In the wake of plans by the West Australian government to close many small indigenous communities, the people of One Arm Point and other remote indigenous communities fear history might soon be repeated.

Comments earlier this week by Prime Minister Tony Abbott that people had made a "lifestyle choice" to live in these communities have intensified local fears people will be forced out of their homes, many of which are on ancestral land.

Western Australian Premier Colin Barnett last year announced that up to 150 of the state's estimated 250 remote indigenous communities might be closed.

His government had accepted an offer from the federal government to assume responsibility for the communities in return for A$90m ($68m, £46m) in funding but then decided it did not have enough money to keep them all open.

The state government says many of these communities - some with as few as five people and few facilities or infrastructure - are not financially viable. It estimates that in one case it is spending A$85,000 per person per year on essential services such as power and running water.

Indigenous leaders say there has been no formal evaluation by the government of the costs and no consultation with the people who live there about what they need or expect.

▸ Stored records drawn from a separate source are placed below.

## F420 biosynthesis, archaea (module M00378, partly present)
Step 1: 5-Amino-6-(1-D-ribitylamino)uracil <=> 5-Amino-5-(4-hydroxybenzyl)-6-(D-ribitylimino)-5,6-dihydrouracil. 5-Amino-6-(1-D-ribitylamino)uracil + L-Tyrosine + S-Adenosyl-L-methionine <=> 5-Amino-5-(4-hydroxybenzyl)-6-(D-ribitylimino)-5,6-dihydrouracil + Iminoglycine + L-Methionine + 5'-Deoxyadenosine (R12161, EC 2.5.1.147). Catalysed by FO synthase: fbiC (DWG14_04813).
Step 2: 5-Amino-5-(4-hydroxybenzyl)-6-(D-ribitylimino)-5,6-dihydrouracil <=> 7,8-Didemethyl-8-hydroxy-5-deazariboflavin. 5-Amino-5-(4-hydroxybenzyl)-6-(D-ribitylimino)-5,6-dihydrouracil + S-Adenosyl-L-methionine <=> 7,8-Didemethyl-8-hydroxy-5-deazariboflavin + Ammonia + L-Methionine + 5'-Deoxyadenosine (R12162, EC 4.3.1.32). Catalysed by FO synthase: fbiC.
Step 3: New starting compound: (2S)-2-Phospholactate <=> (2S)-Lactyl-2-diphospho-5'-guanosine. (2S)-2-Phospholactate + GTP <=> (2S)-Lactyl-2-diphospho-5'-guanosine + Diphosphate (R09397, EC 2.7.7.68). Catalysed by 2-phospho-L-lactate/phosphoenolpyruvate guanylyltransferase: cofC_2 (DWG14_02500).
Step 4: (2S)-Lactyl-2-diphospho-5'-guanosine + 7,8-Didemethyl-8-hydroxy-5-deazariboflavin <=> Coenzyme F420-0. 7,8-Didemethyl-8-hydroxy-5-deazariboflavin + (2S)-Lactyl-2-diphospho-5'-guanosine <=> Coenzyme F420-0 + GMP (R09398, EC 2.7.8.28). Catalysed by LPPG:FO 2-phospho-L-lactate transferase: cofD (DWG14_05054).
Step 5: Coenzyme F420-0 <=> Coenzyme F420-1. Coenzyme F420-0 + GTP + L-Glutamate <=> Coenzyme F420-1 + GDP + Orthophosphate (R09399, EC 6.3.2.31). Catalysed by dehydro coenzyme F420 reductase / coenzyme F420-0:L-glutamate ligase / coenzyme F420-1:gamma-L-glutamate ligase: fbiB (DWG14_05053).
Step 6: Coenzyme F420-1 <=> Coenzyme F420. Coenzyme F420-1 + GTP + L-Glutamate <=> Coenzyme F420 + GDP + Orthophosphate (R09400, EC 6.3.2.34). Catalysed by dehydro coenzyme F420 reductase / coenzyme F420-0:L-glutamate ligase / coenzyme F420-1:gamma-L-glutamate ligase: fbiB.

## Xylene degradation, xylene => methylbenzoate (module M00537, partly present)
Step 1: p-Xylene <=> 4-Methylbenzyl alcohol. Reaction R05288. No gene of this genome is placed on this step.
Step 2: 4-Methylbenzyl alcohol <=> p-Tolualdehyde. 4-Methylbenzyl alcohol + NAD+ <=> p-Tolualdehyde + NADH + H+ (R05282, EC 1.1.1.90). Catalysed by aryl-alcohol dehydrogenase: xylB_1 (DWG14_00968).
Step 3: p-Tolualdehyde <=> Toluate. p-Tolualdehyde + NADP+ + H2O <=> Toluate + NADPH + H+ (R05289, EC 1.2.1.28). Catalysed by benzaldehyde dehydrogenase (NAD): xylC_1 (DWG14_00201), xylC_2 (DWG14_00215), xylC_3 (DWG14_00229), xylC_4 (DWG14_00483), xylC_5 (DWG14_01079).
Step 4: New starting compound: o-Xylene <=> 2-Methylbenzyl alcohol. Reaction R05442. No gene of this genome is placed on this step.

The premier also says there is a darker shadow hanging over some of the communities: levels of abuse and neglect of children that are "a disgrace to this state".

'Really creepy'

Similar concerns led to the controversial closure over a couple of years of the Oombulgurri community in the eastern Kimberley region of Western Australia.

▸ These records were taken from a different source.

SciMM904wyr1 (JBEI/jqmm), a genome-scale metabolic model of Saccharomyces cerevisiae S288C: subsystems with one or two reactions

Starch and Sucrose Metabolism
1. Endo 1 3 beta glucan glucohydrase (13BGH)
   1,3-beta-D-Glucan + H2O → D-Glucose  (cytosol)
   Genes: BGL2
2. Exo 1 3 beta glucan glucohydrase (13BGHe)
   1,3-beta-D-Glucan + H2O → D-Glucose  (extracellular space)
   Genes: SPR1 or EXG2 or EXG1

Asparagine metabolism
1. L-asparaginase (ASNN), EC 3.5.1.1, 3.5.1.38, 3.5.5.4
   L-Asparagine + H2O → L-Aspartate + Ammonium  (cytosol)
   Genes: ASP1
2. L asparaginase  extracellular (ASNNe), EC 3.5.1.1, 3.5.1.38, 3.5.5.4
   L-Asparagine + H2O → L-Aspartate + Ammonium  (extracellular space)
   Genes: ASP3-4 or ASP3-3 or ASP3-2 or ASP3-1

Methane Metabolism
1. SFGTH
   S-Formylglutathione + H2O ⇌ Formate + Reduced glutathione + H+  (cytosol)
   Genes: YJL068C
2. Formate dehydrogenase (FDH), EC 1.2.1.2
   Formate + Nicotinamide adenine dinucleotide → CO2 + Nicotinamide adenine dinucleotide - reduced  (cytosol)
   Genes: FDH1 or FDH2 or YPL276W

Anaplerotic Reactions
1. Malate synthase (MALS), EC 2.3.3.9
   Acetyl-CoA + Glyoxylate + H2O → Coenzyme A + H+ + L-Malate  (cytosol)
   Genes: DAL7 or MLS1

Taurine Metabolism
1. Taurine dioxygenase (TAUDO), EC 1.14.11.17
   2-Oxoglutarate + O2 + Taurine → Aminoacetaldehyde + CO2 + H+ + Sulfite + Succinate  (cytosol)
   Genes: JLP1
Path2Models BMID000000140587: Sesquiterpenoid and triterpenoid biosynthesis
Organism: Staphylococcus haemolyticus (strain JCSC1435)
2 reactions and 2 genes.
The model assigns no subsystems; reactions are grouped by the KEGG pathway of their KEGG reaction. Arrows are two-way because the pipeline did not curate directions.

- 2 Farnesyl diphosphate ⇌ diphosphate(3-) + presqualene diphosphate in the intracellular. farnesyl-diphosphate:farnesyl-diphosphate farnesyltransferase (EC 2.5.1.-, 2.5.1.103, 2.5.1.21, 2.5.1.96), encoded by SH0490 or MetaCyc_GJX7_493_MONOMER. KEGG R00702.
- H(+) + presqualene diphosphate + NADPH ⇌ diphosphate(3-) + squalene + NADP(+) in the intracellular. presqualene-diphosphate diphosphate-lyase (reducing, squalene-forming) (EC 1.3.1.-, 1.3.1.96, 2.5.1.21), encoded by MetaCyc_GJX7_493_MONOMER. KEGG R02872.

Genes: SH0490, MetaCyc_GJX7_493_MONOMER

A coronial inquiry found the township to be in a state of crisis, with high rates of suicide, sexual abuse, child neglect and domestic violence.

But many of the people living in Oombulgurri didn't want to leave, says Amnesty International's Australian Indigenous Peoples' Rights Manager, Tammy Solonec.

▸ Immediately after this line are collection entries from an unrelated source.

- CTP + proton + 1,2-diisoheptadecanoyl-sn-glycerol 3-phosphate (15-methyl-hexadecanoyl, iso-C17) → CDP-1,2-diisoheptadecanoylglycerol (15-methyl-hexadecanoyl, iso-C17) + Diphosphate in the cytosol. isoheptadecanoyl-phosphatidate cytidylyltransferase (EC 2.7.7.41), encoded by EFJG_RS14720 or WP_002374287.1. MetaNetX MNXR80501.
- CDP-1,2-diisoheptadecanoylglycerol (15-methyl-hexadecanoyl, iso-C17) + Glycerol 3-phosphate → CMP + proton + Phosphatidylglycerophosphate (15-methyl-hexadecanoyl, iso-C17) in the cytosol. isoheptadecanoyl-CDPdiacylglycerolsn-glycerol-3-phosphate 3-phosphatidyltransferase (EC 2.7.8.5), encoded by WP_002365382.1 or EFJG_RS07150. MetaNetX MNXR28716.
- Water + Phosphatidylglycerophosphate (15-methyl-hexadecanoyl, iso-C17) → Phosphatidylglycerol (15-methyl-hexadecanoyl, iso-C17) + hydrogenphosphate in the cytosol. isoheptadecanoyl-Phosphatidylglycerophosphate phosphohydrolase (EC 3.1.3.27), encoded by WP_002355457.1. MetaNetX MNXR28722.
- CDP-1,2-diisoheptadecanoylglycerol (15-methyl-hexadecanoyl, iso-C17) + L-serine → CMP + proton + Phosphatidylserine (15-methyl-hexadecanoyl, iso-C17) in the cytosol. isoheptadecanoyl-CDPdiacylglycerol-serine O-phosphatidyltransferase (EC 2.7.8.8), no gene assigned. MetaNetX MNXR28683.
- proton + Phosphatidylserine (15-methyl-hexadecanoyl, iso-C17) → Carbon dioxide + Phosphatidylethanolamine (15-methyl-hexadecanoyl, iso-C17) in the cytosol. isoheptadecanoyl-phosphatidylserine decarboxylase (EC 4.1.1.65), no gene assigned. MetaNetX MNXR28689.
- Water + 1,2-diisoheptadecanoyl-sn-glycerol 3-phosphate (15-methyl-hexadecanoyl, iso-C17) → 1,2-Diisoheptadecanoyl-sn-glycerol + hydrogenphosphate in the cytosol. isoheptadecanoyl-phosphatidic acid phosphatase (EC 3.1.3.4), no gene assigned. MetaNetX MNXR28695.
- 1,2-Diisoheptadecanoyl-sn-glycerol + ATP → ADP + proton + 1,2-diisoheptadecanoyl-sn-glycerol 3-phosphate (15-methyl-hexadecanoyl, iso-C17) in the cytosol. isoheptadecanoyl-Diacylglycerol kinase (EC 2.7.1.107), encoded by WP_002407569.1 or WP_002374204.1 or WP_002359588.1 or EFJG_RS15080 or WP_002355572.1. MetaNetX MNXR28710.
- CTP + Glycerol 3-phosphate + proton → CDPglycerol + Diphosphate in the cytosol. glycerol-3-phosphate cytidylyltransferase (EC 2.7.7.39), encoded by EFJG_RS15695 or WP_002374471.1. MetaNetX MNXR99874.
- Glycerol 3-phosphate + Nicotinamide adenine dinucleotide ⇌ Dihydroxyacetone phosphate + proton + Nicotinamide adenine dinucleotide - reduced in the cytosol. Glycerol-3-Phosphate Dehydrogenase (NAD) (EC 1.1.1.94), encoded by EFJG_RS16930 or EFJG_RS16930. MetaNetX MNXR2438.
- Dihydroxyacetone phosphate + Water → glycerone + hydrogenphosphate in the cytosol. Alkaline Phosphatase (EC 3.1.3.1), encoded by WP_002361096.1 or EFJG_RS07960 or WP_002374637.1. MetaNetX MNXR662.
- Glycerol 3-phosphate + Nicotinamide adenine dinucleotide phosphate → Dihydroxyacetone phosphate + proton + Nicotinamide adenine dinucleotide phosphate - reduced in the cytosol. glycerol-3-phosphate dehydrogenase (NADP) (EC 1.1.1.94), encoded by EFJG_RS16930 or EFJG_RS16930. Rhea 11099; KEGG R00844; MetaNetX MNXR99877.
- Glycerol 3-phosphate + O2 → Dihydroxyacetone phosphate + Hydrogen peroxide in the cytosol. glycerol 3 phosphate oxidase (EC 1.1.3.21), encoded by WP_010822946.1 or EFJG_RS16285. MetaNetX MNXR14674.
- N-Acyl-L-amino acid + Water ⇌ R total + proton + L-2-Amino acid in the cytosol. N-Acyl-L-amino-acid amidohydrolase, encoded by WP_002368474.1.
- CTP + D-Fructose 6-phosphate ⇌ CDP + D-Fructose 1,6-bisphosphate + proton in the cytosol. CTP:D-fructose-6-phosphate 1-phosphotransferase, encoded by EFJG_RS10025.
- 1,2-Diacyl-sn-glycerol (didodecanoyl, n-C12:0) + ATP → ADP + proton + 1,2-didodecanoyl-sn-glycerol 3-phosphate in the cytosol. diacylglycerol kinase (n-C12:0) (EC 2.7.1.107), encoded by WP_002359588.1 or WP_002407569.1 or WP_002374204.1 or EFJG_RS15080 or WP_002355572.1. MetaNetX MNXR94179.
- 1,2-Diacyl-sn-glycerol (ditetradecanoyl, n-C14:0) + ATP → ADP + proton + 1,2-ditetradecanoyl-sn-glycerol 3-phosphate in the cytosol. diacylglycerol kinase (n-C14:0) (EC 2.7.1.107), encoded by WP_002355572.1 or EFJG_RS15080 or WP_002407569.1 or WP_002374204.1 or WP_002359588.1. MetaNetX MNXR94180.
- 1,2-Diacyl-sn-glycerol (ditetradec-7-enoyl, n-C14:1) + ATP → ADP + proton + 1,2-ditetradec-7-enoyl-sn-glycerol 3-phosphate in the cytosol. diacylglycerol kinase (n-C14:1) (EC 2.7.1.107), encoded by EFJG_RS15080 or WP_002355572.1 or WP_002359588.1 or WP_002407569.1 or WP_002374204.1. MetaNetX MNXR94181.
- 1,2-Diacyl-sn-glycerol (dihexadecanoyl, n-C16:0) + ATP → ADP + proton + 1,2-dihexadecanoyl-sn-glycerol 3-phosphate in the cytosol. diacylglycerol kinase (n-C16:0) (EC 2.7.1.107), encoded by WP_002355572.1 or EFJG_RS15080 or WP_002359588.1 or WP_002374204.1 or WP_002407569.1. MetaNetX MNXR82117.
- 1,2-Diacyl-sn-glycerol (dihexadec-9-enoyl, n-C16:1) + ATP → ADP + proton + 1,2-dihexadec-9-enoyl-sn-glycerol 3-phosphate in the cytosol. diacylglycerol kinase (n-C16:1) (EC 2.7.1.107), encoded by EFJG_RS15080 or WP_002355572.1 or WP_002374204.1 or WP_002407569.1 or WP_002359588.1. MetaNetX MNXR94182.
- 1,2-Diacyl-sn-glycerol (dioctadec-11-enoyl, n-C18:1) + ATP → ADP + proton + 1,2-dioctadec-11-enoyl-sn-glycerol 3-phosphate in the cytosol. diacylglycerol kinase (n-C18:1) (EC 2.7.1.107), encoded by EFJG_RS15080 or WP_002355572.1 or WP_002407569.1 or WP_002374204.1 or WP_002359588.1. MetaNetX MNXR94184.
- (2-Aminoethyl)phosphonate + CTP + proton → CMP-2-aminoethylphosphonate + Diphosphate in the cytosol. Ethanolamine-Phosphate Cytidylyltransferase (EC 2.7.7.14), encoded by EFJG_RS12885.
- sn-Glycero-3-phosphocholine + Water → Choline + Glycerol 3-phosphate + proton in the cytosol. Glycerophosphodiester Phosphodiesterase (Glycerophosphocholine) (EC 3.1.4.2, 3.1.4.46), encoded by WP_002373448.1 or WP_002374486.1 or WP_002364138.1 or EFJG_RS15725 or EFJG_RS16395 or EFJG_RS10200. Rhea 16064; KEGG R01030; MetaNetX MNXR100410.
- Choline + Nicotinamide adenine dinucleotide phosphate ⇌ betaine aldehyde + proton + Nicotinamide adenine dinucleotide phosphate - reduced in the cytosol. Choline dehydrogenase (NADP), encoded by WP_002359028.1 or WP_002374789.1 or EFJG_RS17455 or EFJG_RS16585 or EFJG_RS10735.
- ATP + Choline → ADP + choline phosphate(1-) + proton in the cytosol. Choline Kinase (EC 2.7.1.32), encoded by EFJG_RS10755 or WP_002355780.1. Rhea 12840; KEGG R01021; MetaNetX MNXR96702.
- 1,2-Dianteisopentadecanoyl-sn-glycerol + ATP → ADP + proton + 1,2-dianteisopentadecanoyl-sn-glycerol 3-phosphate (12-methyl-tetradecanoyl, anteiso-C15) in the cytosol. anteisopentadecanoyl-Diacylglycerol kinase (EC 2.7.1.107), encoded by WP_002374204.1 or WP_002407569.1 or WP_002359588.1 or WP_002355572.1 or EFJG_RS15080. MetaNetX MNXR28714.
- 1,2-Diisohexadecanoyl-sn-glycerol + ATP → ADP + proton + 1,2-diisohexadecanoyl-sn-glycerol 3-phosphate (14-methyl-pentadecanoyl, iso-C16) in the cytosol. isohexadecanoyl-Diacylglycerol kinase (EC 2.7.1.107), encoded by WP_002355572.1 or EFJG_RS15080 or WP_002407569.1 or WP_002374204.1 or WP_002359588.1. MetaNetX MNXR28715.
- 1,2-Diisopentadecanoyl-sn-glycerol + ATP → ADP + proton + 1,2-diisopentadecanoyl-sn-glycerol 3-phosphate (13-methyl-tetradecanoyl, iso-C15) in the cytosol. isopentadecanoyl-Diacylglycerol kinase (EC 2.7.1.107), encoded by WP_002407569.1 or WP_002374204.1 or WP_002359588.1 or WP_002355572.1 or EFJG_RS15080. MetaNetX MNXR28713.
- 1,2-Diisotetradecanoyl-sn-glycerol + ATP → ADP + proton + 1,2-diisotetradecanoyl-sn-glycerol 3-phosphate (12-methyl-tridecanoyl, iso-C14) in the cytosol. isotetradecanoyl-Diacylglycerol kinase (EC 2.7.1.107), encoded by EFJG_RS15080 or WP_002355572.1 or WP_002359588.1 or WP_002374204.1 or WP_002407569.1. MetaNetX MNXR28712.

As the government gradually closed vital facilities such as the health clinic, school and police station, and eventually shut off the town's power and water, people were left with no choice but to move out, says Ms Solonec.

When she visited the town last September there was a ghostly atmosphere of abandonment.

Children's drawings were still pinned to school walls, family photos were inside some of the houses, clothes were lying on the ground.

"It was really creepy," recalls Ms Solonec. "There was a suitcase just sitting in the middle of the road... and there were wild horses running around.

"There were clear signs people were not given time to retrieve their belongings before they left. And now they are gone it's almost impossible to come back."

Many of Oombulgurri's residents moved to the town of Wyndham, putting pressure on that town's services and infrastructure, a ripple affect Amnesty International and others say could be seen across the Kimberley if more communities are closed down.

Kimberley Land Council Chief Executive Officer Nolan Hunter says Mr Abbott's comments, and the move to close communities, contradict the whole point of native title, which recognises the rights and interests of indigenous people to land and waters according to their traditional laws and customs.

"It's inconsistent with all the commitments Australia has made to indigenous people, especially native title's acknowledgement of cultural connection to the land and people's right to be there," he says.

Mr Abbott's key indigenous advisor Warren Mundine concedes communities have to be realistic about how much government money is spent on isolated communities.

But he says government has to understand that for indigenous people "their country is the essence of their being so that's why they live in these areas".

Repeat of history

Former Liberal Aboriginal Affairs Minister Fred Chaney agrees that the viability of communities needs to be examined but he says there is an element of hypocrisy when one considers the many subsidies paid to non-Indigenous Australians living in remote areas.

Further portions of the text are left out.